10 Downing Street Fails to Be Fit for Purpose

Sir Keir Starmer visited north Wales this past Thursday to announce the development of a fresh nuclear energy facility. This represents a major policy announcement with implications at local and countrywide levels. Yet, the prime minister did not devote extensive time in Wales to promoting solutions for the UK's energy needs. Instead, he spent it attempting to put an end to the briefing controversy within Labour's leadership, telling journalists that Downing Street had not briefed against the health secretary’s ambitions earlier this week.

As such, Sir Keir’s day served as a small-scale example of what his prime ministership has evolved into more generally. On the one hand, he desires his administration to be doing, and to be perceived as performing, significant actions. Conversely, he is unable to achieve this due to the manner he – and, partly, the country more generally – now conducts politics and government.

The Prime Minister cannot transform the culture of politics single-handedly, but he can do something about his personal involvement in it. The plain fact is that he could run the centre of government much more effectively than he does. If he did this, he might find that the country was in less dismay about his administration than it is, and that he was communicating his points more successfully.

Personnel Problems in Downing Street

A number of the issues in Number 10 are about individuals. The interpersonal relations of any No 10 regime are hard to know accurately from the exterior. Yet it appears clear that Sir Keir fails to make sound staffing decisions, or stick with them. Maybe he is overly occupied. Possibly he lacks genuine interest. But he needs to up his game, not do things slowly or incompletely.

  • He hesitated about assigning the crucial role of top civil servant to Chris Wormald.
  • He appointed a former official his top aide, then replaced her with Morgan McSweeney.
  • He brought a Treasury figure in from the finance ministry as his deputy.
  • His communications chiefs have chopped and changed.
  • Political and policy advisers have come and gone.
  • The situation is chaotic.

Systemic Issues at the Heart of Government

Every prime minister devote excessive time abroad and on foreign affairs, where Sir Keir should delegate more, and too little talking to parliamentarians and listening to the citizens. Prime ministers also allocate too much time doing media, which Sir Keir compounds by performing inadequately. Yet leaders cannot express surprise when their politically appointed staff, who are often party loyalists or ambitious in politics, cross lines or become the story, as Mr McSweeney has recently.

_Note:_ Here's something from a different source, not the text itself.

Column: pone.0249406.s001.xlsx-6532-Unnamed_1
Genes (499): AACS, AARD, ABCC5, ACAD9, ACP2, ADAMTSL1, ADAMTSL2, ADCY6, ADCY7, ADI1, ADRB3, AFTPH, AGAP2, AKT1, ALDH4A1, ALDH7A1, ANKRD26, ANKRD39, ANKRD40, ANKS1A, ANO1, ANXA5, AP1B1, AP1G1, APLNR, ARHGAP1, ARMC6, ASAP1, ASIC3, ATF3, ATG4B, ATG4D, ATOH1, ATP13A2, ATP2A3, ATP6V0E2, ATP6V1E1, AXIN1, BCKDK, BEST1, BET1L, BLK, BNIP1, BNIP3, BRD3, BTRC, C1QTNF1, CA13, CALCR, CALY, CAMK2N2, CAP1, CAPS, CAST, CBFA2T2, CC2D1A, CCDC106, CCDC116, CCDC120, CCDC69, CCDC77, CCDC92, CCDC97, CCM2, CD46, CDC42BPG, CDC6, CDK16, CDK18, CDKN2B, CDPF1, CEACAM19, CEMIP2, CHERP, CHMP6, CHST10, CHST13, CLDN11, CLIC3, CLPTM1L, CMTM3, CMTM7, CNGA3, CNGB1, CNP, COL5A1, COLGALT1, COLQ, CORO6, COXFA4, CRELD1, CSDC2, CTDSP1, CTU1, CUEDC1, CYB561, CYB561A3, CYP11A1, CYP17A1, CYTH4, DAGLB, DAPP1, DBNDD1, DBX1, DCUN1D2, DDX39B, DDX6, DENND1A, DIABLO, DLGAP3, DLL4, DOC2A, DPP6, DPP9, DR1, DRC4, DRD2, DTNA, DUSP18, E2F6, ECHS1, EEF2, EEFSEC, EGR4, EHMT1, EIF2AK1, ELAVL1, ELP3, EMX2, ENC1, ENTPD6, ENTR1, ERAL1, EVI5L, EVL, EXTL1, FAABTP, FADS2, FAM120B, FAM162B, FARP2, FARSB, FASN, FBF1, FBH1, FBXO21, FBXW5, FBXW8, FERMT1, FGD5, FGFR1, FKRP, FNTB, FOSB, FRMD4B, FRS3, FZD1, GAD1, GALNT17, GALNT9, GAS7, GATD1, GATD3, GIGYF2, GIT2, GJC2, GLS2, GNG7, GOLGA7, GOLT1A, GPC1, GPR146, GPR37L1, GPR6, GSDMC, GTPBP1, GZF1, H1-4, HDAC7, HEPACAM, HES2, HEYL, HGS, HIF3A, HK1, HM13, HMGA1, HMGXB3, HMOX2, HNF4G, HOXC11, HPCA, HPCAL1, HR, HSD17B12, HSDL1, HSPG2, HTR5A, IFRD2, IL21R, INPP5D, INPP5K, INSIG1, ISG20L2, ISOC2, JAG1, JAM3, JOSD1, KCNE4, KCNE5, KCNN4, KCTD10, KIF17, KIF3C, KLC1, KLC2, KLHL18, KPNA1, KPTN, KRT82, KRT85, LAMA5, LAMB2, LAMP1, LAMP5, LCN2, LHFPL2, LMOD1, LMX1B, LRPAP1, LRRC10, LRRC20, LRRC45, LRRC71, LRRK1, LSP1, MACROH2A1, MAGIX, MAN2A2, MAP2K5, MAP3K4, MAP4, MAPK8IP3, MARCHF8, MBOAT7, MCC, MEAK7, MED13L, MESD, MFGE8, MID1IP1, MIDEAS, MIEF1, MIER2, MKNK1, MOB3B, MOK, MON1B, MPRIP, MRPL57, MRPS2, MTA1, MTG1, MTMR3, MXD1, MYL9, MYO1D, MYO9B, MYOD1, NACC1, NAIF1, NAPA, NCAM1, NCS1, NDE1, NDRG1, NEU1, NKD1, NNAT, NOL12, NOSIP, NRBP2, NRGN, NRN1, NUDT16L1, OGDH, OPALIN, OSBP2, OSBPL10, OSBPL2, OSBPL5, OXLD1, P2RX3, P2RY13, PADI1, PALM2AKAP2, PANX2, PAOX, PARP11, PARP16, PATL1, PAX5, PCIF1, PDE11A, PDE2A, PDPK1, PDXP, PEA15, PGAP3, PHACTR1, PHKG1, PICK1, PIGR, PKIG, PKN1, PLBD2, PLCG2, PLEKHH1, PLXNB3, PMEPA1, POFUT3, POLR2D, POLR3A, POLR3D, POLR3H, PPFIA4, PPP1R18, PPP2R5C, PPP6R3, PRKCG, PRM1, PRR5, PRRT1, PRUNE1, PSME3IP1, PTMS, PTPN7, PYGM, QDPR, QTMAN, RAB11B, RAB15, RAB3IL1, RAB7A, RAB7B, RAB8A, RANBP3, RAP1GAP, RARG, RBFOX3, RBM33, RDH13, REEP4, RFX1, RFXANK, RGP1, RHOU, RIN3, RIPOR1, RNF126, RNF166, RNF4, RPA1, RPS6KA5, RPTOR, RUBCNL, SAC3D1, SAE1, SAYSD1, SCAMP4, SCAMP5, SCN1B, SDF4, SECTM1, SELENOO, SELENOW, SERPINE1, SFRP1, SFRP4, SFXN2, SGCA, SGSM2, SIGMAR1, SIK2, SKOR2, SLC12A5, SLC12A7, SLC13A3, SLC15A4, SLC25A22, SLC27A1, SLC27A5, SLC2A10, SLC2A4RG, SLC30A3, SLC38A12, SLC39A14, SLC48A1, SLC68A1, SLC6A20, SLC9A9, SLC9D1, SMAP2, SMG5, SMTN, SNX11, SOX13, SPATS2, SPI1, SPTB, SREBF1, STAG3, STMN3, STX18, STX1B, STXBP1, SUSD4, SUSD6, SYNJ1, TACR2, TADA2A, TADA3, TAGLN2, TAT, TAX1BP3, TBC1D14, TBC1D5, TBX21, TCEANC2, TEX261, TFAP2A, TFB1M, TFE3, TFEB, TGFBR2, TIMP1, TM9SF3, TMCC1, TMEM141, TMEM158, TMEM203, TMEM231, TMEM25, TMEM250, TMEM278, TMEM43, TMEM52, TMEM92, TNFSF18, TPK1, TRAFD1, TRMT61A, TUBA3E, TUBB4A, TWIST2, TXNL4B, UBAC1, UBE2I, UBE2L3, UBL4B, UFD1, UHRF1, UNC13D, UNC5A, UNC93B1, UNK, URAD, USP12, USP20, USP30, USP40, VAC14, VAMP1, VAMP8, VASP, VAT1, VGLL4, VPS4A, VPS53, VSIG10, VWA3B, WDR1, WDR45B, WDR48, WIPF3, WSCD1, XIRP1, YEATS2, YIPF2, YPEL3, ZC3HAV1, ZDHHC1, ZDHHC8, ZDHHC9, ZMIZ2, ZNF511, ZNF532, ZNF592, ZNF821

Column: pone.0249406.s001.xlsx-6532-Unnamed_2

The most significant problems, though, are structural. It would be beneficial to believe that Sir Keir read the Institute for Government’s March 2024 study on overhauling the government's central operations. His inability to address these matters last July or since suggests he did not. The often abject performance of the Labour administration indicates IfG proposals like reorganizing the roles of the Cabinet Office and No 10, and separating the positions of top official and head of the civil service, are now urgent.

The political pre-eminence of PMs far outdistances the support available to them. Consequently, everything currently suffers, and many tasks are poorly executed or ignored.

This isn't Sir Keir’s fault alone. He stands as the victim of past failures along with the architect of current mistakes. Yet individuals who expected Sir Keir would take control of the core and take the machinery of government seriously have been let down. Unfortunately, the biggest loser from this shortcoming is Sir Keir personally.

Kenneth Tran
Kenneth Tran

A tech enthusiast and writer passionate about exploring how emerging technologies shape our daily lives and future possibilities.